**WHAT IS NEEDED:**
Of the entries below, restate word for word only the section that runs from the line with "Valine, leucine and" to the line with "KARI_3hmoa: (S)-2-Acetolactate methylmutase", counting both ends.

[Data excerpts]
┌──

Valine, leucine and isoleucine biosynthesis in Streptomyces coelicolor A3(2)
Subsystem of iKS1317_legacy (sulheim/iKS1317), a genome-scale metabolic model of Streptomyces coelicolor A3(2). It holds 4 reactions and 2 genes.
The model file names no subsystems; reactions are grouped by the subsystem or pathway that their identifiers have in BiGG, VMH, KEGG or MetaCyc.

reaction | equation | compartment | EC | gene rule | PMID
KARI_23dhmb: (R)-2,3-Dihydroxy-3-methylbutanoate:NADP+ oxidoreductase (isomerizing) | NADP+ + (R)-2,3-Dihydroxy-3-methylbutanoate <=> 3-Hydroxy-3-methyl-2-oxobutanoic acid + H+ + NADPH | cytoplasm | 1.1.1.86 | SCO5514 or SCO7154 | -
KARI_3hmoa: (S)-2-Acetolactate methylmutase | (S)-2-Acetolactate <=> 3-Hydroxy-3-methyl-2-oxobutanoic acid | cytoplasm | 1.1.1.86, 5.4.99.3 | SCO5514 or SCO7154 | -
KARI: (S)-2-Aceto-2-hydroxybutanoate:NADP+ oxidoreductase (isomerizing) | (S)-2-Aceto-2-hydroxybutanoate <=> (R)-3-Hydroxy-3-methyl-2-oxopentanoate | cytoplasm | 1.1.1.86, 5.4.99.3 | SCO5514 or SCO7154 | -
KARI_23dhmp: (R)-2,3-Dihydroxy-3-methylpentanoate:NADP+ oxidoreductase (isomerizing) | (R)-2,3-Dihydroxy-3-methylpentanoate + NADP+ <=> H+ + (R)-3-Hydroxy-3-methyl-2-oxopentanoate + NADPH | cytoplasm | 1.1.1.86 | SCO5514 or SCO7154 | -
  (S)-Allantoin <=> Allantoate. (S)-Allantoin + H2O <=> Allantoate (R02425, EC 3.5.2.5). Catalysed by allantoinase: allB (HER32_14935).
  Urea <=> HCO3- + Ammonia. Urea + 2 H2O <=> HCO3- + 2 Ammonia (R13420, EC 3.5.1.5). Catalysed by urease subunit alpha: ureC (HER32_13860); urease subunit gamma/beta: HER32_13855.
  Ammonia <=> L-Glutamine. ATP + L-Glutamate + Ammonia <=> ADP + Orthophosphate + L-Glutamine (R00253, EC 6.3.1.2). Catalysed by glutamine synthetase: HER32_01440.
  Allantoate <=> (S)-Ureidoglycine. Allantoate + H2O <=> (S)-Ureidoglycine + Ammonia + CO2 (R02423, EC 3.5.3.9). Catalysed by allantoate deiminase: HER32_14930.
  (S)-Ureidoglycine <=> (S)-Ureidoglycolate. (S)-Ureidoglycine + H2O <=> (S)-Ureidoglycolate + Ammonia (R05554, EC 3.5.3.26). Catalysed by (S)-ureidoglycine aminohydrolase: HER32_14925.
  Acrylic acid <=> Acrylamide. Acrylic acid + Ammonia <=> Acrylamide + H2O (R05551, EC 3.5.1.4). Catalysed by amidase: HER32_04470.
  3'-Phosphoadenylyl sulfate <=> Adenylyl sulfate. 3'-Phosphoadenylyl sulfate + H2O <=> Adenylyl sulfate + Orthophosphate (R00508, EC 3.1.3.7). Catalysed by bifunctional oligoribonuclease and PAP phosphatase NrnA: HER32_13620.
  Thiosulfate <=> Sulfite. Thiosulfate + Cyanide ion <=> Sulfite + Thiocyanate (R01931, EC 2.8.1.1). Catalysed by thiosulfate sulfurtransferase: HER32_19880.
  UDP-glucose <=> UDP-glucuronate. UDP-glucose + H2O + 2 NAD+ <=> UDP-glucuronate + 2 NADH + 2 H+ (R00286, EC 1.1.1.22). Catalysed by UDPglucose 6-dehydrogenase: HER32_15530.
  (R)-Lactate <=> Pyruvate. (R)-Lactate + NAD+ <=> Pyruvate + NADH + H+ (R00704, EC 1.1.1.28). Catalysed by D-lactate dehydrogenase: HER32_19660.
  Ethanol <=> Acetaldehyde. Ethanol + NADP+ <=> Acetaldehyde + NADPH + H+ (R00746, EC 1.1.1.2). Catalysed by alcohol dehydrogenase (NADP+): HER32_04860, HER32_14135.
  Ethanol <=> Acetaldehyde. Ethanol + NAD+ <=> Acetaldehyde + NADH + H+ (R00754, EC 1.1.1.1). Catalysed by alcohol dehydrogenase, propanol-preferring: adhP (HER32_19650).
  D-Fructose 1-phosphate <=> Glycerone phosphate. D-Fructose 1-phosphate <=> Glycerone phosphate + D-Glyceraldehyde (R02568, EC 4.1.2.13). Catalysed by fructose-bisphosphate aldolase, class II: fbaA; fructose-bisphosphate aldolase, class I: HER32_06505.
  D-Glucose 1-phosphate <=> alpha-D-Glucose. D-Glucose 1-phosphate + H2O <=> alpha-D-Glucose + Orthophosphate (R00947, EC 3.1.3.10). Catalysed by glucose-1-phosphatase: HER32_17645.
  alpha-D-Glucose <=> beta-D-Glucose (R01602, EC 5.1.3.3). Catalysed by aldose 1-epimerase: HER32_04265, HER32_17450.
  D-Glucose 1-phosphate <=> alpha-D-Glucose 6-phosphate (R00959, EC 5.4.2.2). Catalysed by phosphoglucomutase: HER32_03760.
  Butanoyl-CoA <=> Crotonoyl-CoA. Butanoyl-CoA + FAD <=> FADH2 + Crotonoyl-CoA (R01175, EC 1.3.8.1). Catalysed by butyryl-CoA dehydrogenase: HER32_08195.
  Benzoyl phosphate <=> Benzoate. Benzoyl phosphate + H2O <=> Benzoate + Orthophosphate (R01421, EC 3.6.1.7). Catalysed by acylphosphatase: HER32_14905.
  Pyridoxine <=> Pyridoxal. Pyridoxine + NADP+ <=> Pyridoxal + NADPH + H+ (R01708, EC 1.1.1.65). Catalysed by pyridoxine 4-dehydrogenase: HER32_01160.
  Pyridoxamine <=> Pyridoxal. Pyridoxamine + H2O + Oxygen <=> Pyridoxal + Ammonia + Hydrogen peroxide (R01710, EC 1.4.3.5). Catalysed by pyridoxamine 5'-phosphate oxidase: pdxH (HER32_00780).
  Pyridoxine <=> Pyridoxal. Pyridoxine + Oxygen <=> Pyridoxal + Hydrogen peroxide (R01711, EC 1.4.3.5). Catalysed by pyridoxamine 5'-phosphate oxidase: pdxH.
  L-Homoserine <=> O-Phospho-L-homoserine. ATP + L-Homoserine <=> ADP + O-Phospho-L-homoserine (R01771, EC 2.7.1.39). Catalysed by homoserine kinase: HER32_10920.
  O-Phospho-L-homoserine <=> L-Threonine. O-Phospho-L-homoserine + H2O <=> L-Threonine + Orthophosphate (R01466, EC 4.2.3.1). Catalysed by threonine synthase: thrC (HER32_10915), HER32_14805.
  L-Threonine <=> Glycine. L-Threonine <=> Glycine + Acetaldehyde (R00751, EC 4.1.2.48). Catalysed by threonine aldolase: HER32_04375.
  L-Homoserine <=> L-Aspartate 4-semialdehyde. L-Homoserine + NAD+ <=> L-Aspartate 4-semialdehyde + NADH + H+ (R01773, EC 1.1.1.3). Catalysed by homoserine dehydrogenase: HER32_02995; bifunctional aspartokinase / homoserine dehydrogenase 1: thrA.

└──
┌──

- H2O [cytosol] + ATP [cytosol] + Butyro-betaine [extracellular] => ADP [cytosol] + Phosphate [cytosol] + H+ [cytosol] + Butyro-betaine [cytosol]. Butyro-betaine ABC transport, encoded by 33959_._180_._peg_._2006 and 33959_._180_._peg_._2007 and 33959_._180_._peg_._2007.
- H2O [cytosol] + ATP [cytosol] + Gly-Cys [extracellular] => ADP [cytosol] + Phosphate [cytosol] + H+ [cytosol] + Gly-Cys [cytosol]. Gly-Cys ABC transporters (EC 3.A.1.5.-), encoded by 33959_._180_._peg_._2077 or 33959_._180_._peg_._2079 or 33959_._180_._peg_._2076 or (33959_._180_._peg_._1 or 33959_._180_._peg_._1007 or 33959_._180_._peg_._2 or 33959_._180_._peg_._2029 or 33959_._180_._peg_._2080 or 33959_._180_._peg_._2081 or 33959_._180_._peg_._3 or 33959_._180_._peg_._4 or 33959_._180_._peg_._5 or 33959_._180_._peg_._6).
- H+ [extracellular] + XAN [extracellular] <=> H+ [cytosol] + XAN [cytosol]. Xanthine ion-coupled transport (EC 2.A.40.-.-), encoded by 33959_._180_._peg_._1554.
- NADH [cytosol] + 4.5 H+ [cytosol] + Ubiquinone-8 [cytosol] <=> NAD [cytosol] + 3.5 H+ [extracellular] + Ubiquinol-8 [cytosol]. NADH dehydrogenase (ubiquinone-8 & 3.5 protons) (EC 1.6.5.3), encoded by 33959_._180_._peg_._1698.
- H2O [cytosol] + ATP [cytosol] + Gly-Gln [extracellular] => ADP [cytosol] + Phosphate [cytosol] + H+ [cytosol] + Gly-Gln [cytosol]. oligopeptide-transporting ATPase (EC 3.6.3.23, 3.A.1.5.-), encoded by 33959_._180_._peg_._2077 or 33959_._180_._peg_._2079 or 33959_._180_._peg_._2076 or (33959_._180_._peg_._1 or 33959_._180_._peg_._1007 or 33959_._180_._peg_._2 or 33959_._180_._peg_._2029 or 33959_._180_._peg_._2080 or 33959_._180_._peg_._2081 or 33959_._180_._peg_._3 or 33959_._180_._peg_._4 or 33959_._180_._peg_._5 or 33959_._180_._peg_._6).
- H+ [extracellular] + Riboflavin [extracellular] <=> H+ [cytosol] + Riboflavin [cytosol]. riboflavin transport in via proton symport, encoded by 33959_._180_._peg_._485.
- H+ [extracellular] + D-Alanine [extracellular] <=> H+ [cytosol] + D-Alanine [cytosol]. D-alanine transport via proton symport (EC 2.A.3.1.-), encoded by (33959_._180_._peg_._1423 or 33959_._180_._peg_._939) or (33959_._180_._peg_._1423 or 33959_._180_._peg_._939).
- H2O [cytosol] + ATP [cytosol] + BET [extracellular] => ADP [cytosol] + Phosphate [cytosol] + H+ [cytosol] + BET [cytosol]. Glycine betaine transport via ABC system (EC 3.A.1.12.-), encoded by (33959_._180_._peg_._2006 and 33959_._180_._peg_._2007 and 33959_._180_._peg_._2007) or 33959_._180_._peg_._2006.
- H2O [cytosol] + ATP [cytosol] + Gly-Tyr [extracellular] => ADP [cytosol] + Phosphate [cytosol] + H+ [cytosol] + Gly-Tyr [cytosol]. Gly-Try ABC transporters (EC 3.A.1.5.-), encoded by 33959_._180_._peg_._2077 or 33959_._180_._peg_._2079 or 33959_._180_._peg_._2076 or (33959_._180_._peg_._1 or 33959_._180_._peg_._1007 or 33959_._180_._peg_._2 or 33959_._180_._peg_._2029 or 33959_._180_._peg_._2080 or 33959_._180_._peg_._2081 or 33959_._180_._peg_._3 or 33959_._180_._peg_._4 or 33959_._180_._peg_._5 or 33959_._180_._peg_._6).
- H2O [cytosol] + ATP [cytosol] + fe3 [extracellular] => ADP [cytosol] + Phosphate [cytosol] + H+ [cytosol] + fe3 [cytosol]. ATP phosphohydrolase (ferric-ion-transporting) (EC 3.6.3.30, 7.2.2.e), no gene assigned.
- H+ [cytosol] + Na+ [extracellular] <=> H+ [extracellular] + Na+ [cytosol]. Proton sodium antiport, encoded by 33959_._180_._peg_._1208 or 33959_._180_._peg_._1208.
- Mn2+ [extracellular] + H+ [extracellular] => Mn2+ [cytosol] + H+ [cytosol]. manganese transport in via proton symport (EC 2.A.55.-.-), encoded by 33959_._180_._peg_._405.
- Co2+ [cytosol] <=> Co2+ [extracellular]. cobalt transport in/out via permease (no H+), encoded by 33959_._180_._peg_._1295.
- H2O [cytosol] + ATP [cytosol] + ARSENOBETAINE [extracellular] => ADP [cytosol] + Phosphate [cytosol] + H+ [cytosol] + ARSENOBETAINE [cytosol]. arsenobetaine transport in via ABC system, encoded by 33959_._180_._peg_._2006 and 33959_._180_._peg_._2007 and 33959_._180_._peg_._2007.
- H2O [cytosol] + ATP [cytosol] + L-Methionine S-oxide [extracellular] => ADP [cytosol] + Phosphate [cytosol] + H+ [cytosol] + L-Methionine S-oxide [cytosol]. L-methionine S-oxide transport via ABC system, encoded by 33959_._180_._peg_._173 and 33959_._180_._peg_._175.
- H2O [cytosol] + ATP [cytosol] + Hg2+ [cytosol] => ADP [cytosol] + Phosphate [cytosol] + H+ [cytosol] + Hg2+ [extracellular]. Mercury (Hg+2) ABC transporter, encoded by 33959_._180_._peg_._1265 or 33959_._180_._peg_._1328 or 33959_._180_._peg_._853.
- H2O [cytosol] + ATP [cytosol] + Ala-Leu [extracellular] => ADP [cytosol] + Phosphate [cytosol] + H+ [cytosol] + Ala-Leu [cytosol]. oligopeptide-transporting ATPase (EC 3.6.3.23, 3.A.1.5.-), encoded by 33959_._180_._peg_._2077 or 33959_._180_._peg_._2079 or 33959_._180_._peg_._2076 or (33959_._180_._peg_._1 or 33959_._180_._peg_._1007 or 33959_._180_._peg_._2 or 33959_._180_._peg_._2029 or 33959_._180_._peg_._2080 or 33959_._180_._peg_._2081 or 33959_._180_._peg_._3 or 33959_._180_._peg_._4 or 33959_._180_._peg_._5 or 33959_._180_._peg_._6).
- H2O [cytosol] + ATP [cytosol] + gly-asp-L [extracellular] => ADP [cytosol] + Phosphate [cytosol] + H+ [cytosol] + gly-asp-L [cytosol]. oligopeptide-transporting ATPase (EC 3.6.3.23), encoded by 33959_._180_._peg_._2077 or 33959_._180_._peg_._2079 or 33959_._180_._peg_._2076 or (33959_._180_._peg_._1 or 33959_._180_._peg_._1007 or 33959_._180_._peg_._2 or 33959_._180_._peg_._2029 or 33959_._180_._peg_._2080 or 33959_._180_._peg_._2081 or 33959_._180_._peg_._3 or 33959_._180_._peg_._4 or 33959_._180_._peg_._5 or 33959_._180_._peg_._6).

└──

**RESPONSE TO THIS EXERCISE:**
Valine, leucine and isoleucine biosynthesis in Streptomyces coelicolor A3(2)
Subsystem of iKS1317_legacy (sulheim/iKS1317), a genome-scale metabolic model of Streptomyces coelicolor A3(2). It holds 4 reactions and 2 genes.
The model file names no subsystems; reactions are grouped by the subsystem or pathway that their identifiers have in BiGG, VMH, KEGG or MetaCyc.

reaction | equation | compartment | EC | gene rule | PMID
KARI_23dhmb: (R)-2,3-Dihydroxy-3-methylbutanoate:NADP+ oxidoreductase (isomerizing) | NADP+ + (R)-2,3-Dihydroxy-3-methylbutanoate <=> 3-Hydroxy-3-methyl-2-oxobutanoic acid + H+ + NADPH | cytoplasm | 1.1.1.86 | SCO5514 or SCO7154 | -
KARI_3hmoa: (S)-2-Acetolactate methylmutase | (S)-2-Acetolactate <=> 3-Hydroxy-3-methyl-2-oxobutanoic acid | cytoplasm | 1.1.1.86, 5.4.99.3 | SCO5514 or SCO7154 | -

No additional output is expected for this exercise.